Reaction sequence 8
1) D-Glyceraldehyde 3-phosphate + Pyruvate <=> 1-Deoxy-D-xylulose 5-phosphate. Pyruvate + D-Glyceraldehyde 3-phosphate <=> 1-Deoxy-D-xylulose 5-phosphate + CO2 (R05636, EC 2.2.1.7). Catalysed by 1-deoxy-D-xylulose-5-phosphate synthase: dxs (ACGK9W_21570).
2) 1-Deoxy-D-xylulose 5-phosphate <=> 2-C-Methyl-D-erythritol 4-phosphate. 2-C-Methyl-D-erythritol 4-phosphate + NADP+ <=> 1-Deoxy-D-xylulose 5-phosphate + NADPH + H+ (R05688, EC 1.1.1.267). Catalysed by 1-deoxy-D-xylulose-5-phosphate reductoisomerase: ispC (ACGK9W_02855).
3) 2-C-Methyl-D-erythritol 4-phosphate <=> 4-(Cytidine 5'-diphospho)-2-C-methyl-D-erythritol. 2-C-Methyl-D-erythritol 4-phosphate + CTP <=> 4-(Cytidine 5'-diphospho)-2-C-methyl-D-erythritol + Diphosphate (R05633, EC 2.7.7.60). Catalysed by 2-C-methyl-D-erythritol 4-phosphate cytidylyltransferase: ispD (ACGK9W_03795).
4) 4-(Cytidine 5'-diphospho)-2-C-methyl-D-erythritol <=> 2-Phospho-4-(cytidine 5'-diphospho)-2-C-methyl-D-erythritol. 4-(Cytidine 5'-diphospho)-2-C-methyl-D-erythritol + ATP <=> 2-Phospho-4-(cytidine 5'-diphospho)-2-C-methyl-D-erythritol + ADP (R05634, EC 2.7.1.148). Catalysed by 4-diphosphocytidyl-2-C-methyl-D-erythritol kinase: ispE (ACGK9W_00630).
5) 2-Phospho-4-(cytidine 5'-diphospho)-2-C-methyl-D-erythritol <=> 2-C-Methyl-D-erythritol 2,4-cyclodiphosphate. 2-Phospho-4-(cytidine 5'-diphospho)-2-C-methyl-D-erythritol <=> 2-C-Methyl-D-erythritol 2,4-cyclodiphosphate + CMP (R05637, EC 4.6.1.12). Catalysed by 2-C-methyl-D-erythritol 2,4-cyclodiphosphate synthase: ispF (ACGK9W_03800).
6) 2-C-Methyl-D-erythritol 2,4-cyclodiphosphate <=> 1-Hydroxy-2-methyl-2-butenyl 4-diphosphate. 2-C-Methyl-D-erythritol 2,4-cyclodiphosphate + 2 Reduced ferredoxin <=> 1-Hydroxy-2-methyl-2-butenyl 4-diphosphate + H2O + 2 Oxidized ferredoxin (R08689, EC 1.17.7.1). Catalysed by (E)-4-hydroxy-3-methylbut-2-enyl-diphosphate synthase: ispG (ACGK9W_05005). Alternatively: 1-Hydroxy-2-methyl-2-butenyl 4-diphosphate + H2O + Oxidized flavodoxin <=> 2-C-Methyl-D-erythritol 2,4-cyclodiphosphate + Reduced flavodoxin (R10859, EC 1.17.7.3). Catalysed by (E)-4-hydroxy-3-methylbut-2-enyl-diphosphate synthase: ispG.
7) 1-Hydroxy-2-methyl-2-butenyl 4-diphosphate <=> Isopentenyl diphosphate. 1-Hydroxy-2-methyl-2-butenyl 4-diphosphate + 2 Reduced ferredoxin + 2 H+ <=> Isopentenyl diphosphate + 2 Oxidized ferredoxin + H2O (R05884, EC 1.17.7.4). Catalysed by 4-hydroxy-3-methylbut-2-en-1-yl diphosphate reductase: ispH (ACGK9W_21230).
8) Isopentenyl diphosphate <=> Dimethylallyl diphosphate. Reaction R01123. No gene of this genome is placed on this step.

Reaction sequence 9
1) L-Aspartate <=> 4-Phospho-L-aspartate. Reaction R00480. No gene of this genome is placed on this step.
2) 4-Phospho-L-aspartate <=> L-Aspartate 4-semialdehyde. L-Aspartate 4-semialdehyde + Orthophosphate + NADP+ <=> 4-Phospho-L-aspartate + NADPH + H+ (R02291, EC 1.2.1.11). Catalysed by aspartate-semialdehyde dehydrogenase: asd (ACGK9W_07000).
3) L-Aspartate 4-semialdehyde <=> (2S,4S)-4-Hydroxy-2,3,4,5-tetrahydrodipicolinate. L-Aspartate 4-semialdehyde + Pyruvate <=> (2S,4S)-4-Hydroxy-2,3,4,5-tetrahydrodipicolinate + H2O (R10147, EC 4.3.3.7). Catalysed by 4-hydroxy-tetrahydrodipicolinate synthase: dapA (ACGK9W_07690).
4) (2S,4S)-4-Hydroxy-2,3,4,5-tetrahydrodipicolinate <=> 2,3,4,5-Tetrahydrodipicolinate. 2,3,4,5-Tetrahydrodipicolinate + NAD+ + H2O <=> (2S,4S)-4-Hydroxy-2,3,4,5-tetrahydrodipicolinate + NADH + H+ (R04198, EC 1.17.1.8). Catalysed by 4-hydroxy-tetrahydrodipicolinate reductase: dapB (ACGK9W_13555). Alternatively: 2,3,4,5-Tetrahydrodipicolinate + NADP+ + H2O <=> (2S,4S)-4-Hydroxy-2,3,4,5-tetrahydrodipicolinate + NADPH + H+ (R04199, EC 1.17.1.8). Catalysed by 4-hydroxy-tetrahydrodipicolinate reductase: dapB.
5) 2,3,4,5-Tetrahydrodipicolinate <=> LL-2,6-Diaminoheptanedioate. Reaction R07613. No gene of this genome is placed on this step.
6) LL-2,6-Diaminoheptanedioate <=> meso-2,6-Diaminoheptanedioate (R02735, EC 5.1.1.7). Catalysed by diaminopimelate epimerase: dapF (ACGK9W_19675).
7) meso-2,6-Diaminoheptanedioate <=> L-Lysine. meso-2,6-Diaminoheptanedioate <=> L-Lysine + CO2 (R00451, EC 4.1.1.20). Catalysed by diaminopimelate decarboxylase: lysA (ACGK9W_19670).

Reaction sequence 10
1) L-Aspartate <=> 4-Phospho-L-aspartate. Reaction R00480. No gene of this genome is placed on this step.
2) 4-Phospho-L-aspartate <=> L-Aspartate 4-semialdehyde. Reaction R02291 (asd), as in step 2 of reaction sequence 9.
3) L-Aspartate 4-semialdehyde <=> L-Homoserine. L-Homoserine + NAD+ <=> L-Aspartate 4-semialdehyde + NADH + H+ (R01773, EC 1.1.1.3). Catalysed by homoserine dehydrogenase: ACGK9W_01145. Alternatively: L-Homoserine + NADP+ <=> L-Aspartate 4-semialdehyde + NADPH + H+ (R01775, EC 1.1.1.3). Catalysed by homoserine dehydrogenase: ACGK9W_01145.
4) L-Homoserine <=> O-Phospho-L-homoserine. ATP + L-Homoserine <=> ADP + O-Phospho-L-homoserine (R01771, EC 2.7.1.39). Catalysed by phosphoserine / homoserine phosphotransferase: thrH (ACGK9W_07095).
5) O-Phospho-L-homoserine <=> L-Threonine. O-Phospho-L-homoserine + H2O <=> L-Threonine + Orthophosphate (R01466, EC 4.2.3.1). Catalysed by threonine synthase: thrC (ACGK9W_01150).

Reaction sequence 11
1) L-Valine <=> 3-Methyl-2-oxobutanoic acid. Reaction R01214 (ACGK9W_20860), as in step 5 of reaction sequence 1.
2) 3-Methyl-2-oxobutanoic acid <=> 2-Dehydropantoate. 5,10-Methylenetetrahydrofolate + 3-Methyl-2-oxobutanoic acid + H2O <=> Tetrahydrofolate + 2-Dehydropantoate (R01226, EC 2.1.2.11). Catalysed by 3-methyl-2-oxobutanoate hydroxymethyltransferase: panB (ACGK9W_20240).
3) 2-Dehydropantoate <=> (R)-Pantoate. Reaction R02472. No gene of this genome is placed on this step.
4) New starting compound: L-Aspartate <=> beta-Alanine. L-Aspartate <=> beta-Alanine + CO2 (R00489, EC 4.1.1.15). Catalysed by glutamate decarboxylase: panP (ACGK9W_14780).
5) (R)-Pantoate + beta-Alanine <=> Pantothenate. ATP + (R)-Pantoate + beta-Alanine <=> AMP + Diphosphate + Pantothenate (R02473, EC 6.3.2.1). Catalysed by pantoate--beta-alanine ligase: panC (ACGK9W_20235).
====================
Restate the records above verbatim up to and including the line containing "5) 2-Phospho-4-(cytidine 5'-diphospho)-2-C-methyl-D-erythritol".

**Finished task**
Reaction sequence 8
1) D-Glyceraldehyde 3-phosphate + Pyruvate <=> 1-Deoxy-D-xylulose 5-phosphate. Pyruvate + D-Glyceraldehyde 3-phosphate <=> 1-Deoxy-D-xylulose 5-phosphate + CO2 (R05636, EC 2.2.1.7). Catalysed by 1-deoxy-D-xylulose-5-phosphate synthase: dxs (ACGK9W_21570).
2) 1-Deoxy-D-xylulose 5-phosphate <=> 2-C-Methyl-D-erythritol 4-phosphate. 2-C-Methyl-D-erythritol 4-phosphate + NADP+ <=> 1-Deoxy-D-xylulose 5-phosphate + NADPH + H+ (R05688, EC 1.1.1.267). Catalysed by 1-deoxy-D-xylulose-5-phosphate reductoisomerase: ispC (ACGK9W_02855).
3) 2-C-Methyl-D-erythritol 4-phosphate <=> 4-(Cytidine 5'-diphospho)-2-C-methyl-D-erythritol. 2-C-Methyl-D-erythritol 4-phosphate + CTP <=> 4-(Cytidine 5'-diphospho)-2-C-methyl-D-erythritol + Diphosphate (R05633, EC 2.7.7.60). Catalysed by 2-C-methyl-D-erythritol 4-phosphate cytidylyltransferase: ispD (ACGK9W_03795).
4) 4-(Cytidine 5'-diphospho)-2-C-methyl-D-erythritol <=> 2-Phospho-4-(cytidine 5'-diphospho)-2-C-methyl-D-erythritol. 4-(Cytidine 5'-diphospho)-2-C-methyl-D-erythritol + ATP <=> 2-Phospho-4-(cytidine 5'-diphospho)-2-C-methyl-D-erythritol + ADP (R05634, EC 2.7.1.148). Catalysed by 4-diphosphocytidyl-2-C-methyl-D-erythritol kinase: ispE (ACGK9W_00630).
5) 2-Phospho-4-(cytidine 5'-diphospho)-2-C-methyl-D-erythritol <=> 2-C-Methyl-D-erythritol 2,4-cyclodiphosphate. 2-Phospho-4-(cytidine 5'-diphospho)-2-C-methyl-D-erythritol <=> 2-C-Methyl-D-erythritol 2,4-cyclodiphosphate + CMP (R05637, EC 4.6.1.12). Catalysed by 2-C-methyl-D-erythritol 2,4-cyclodiphosphate synthase: ispF (ACGK9W_03800).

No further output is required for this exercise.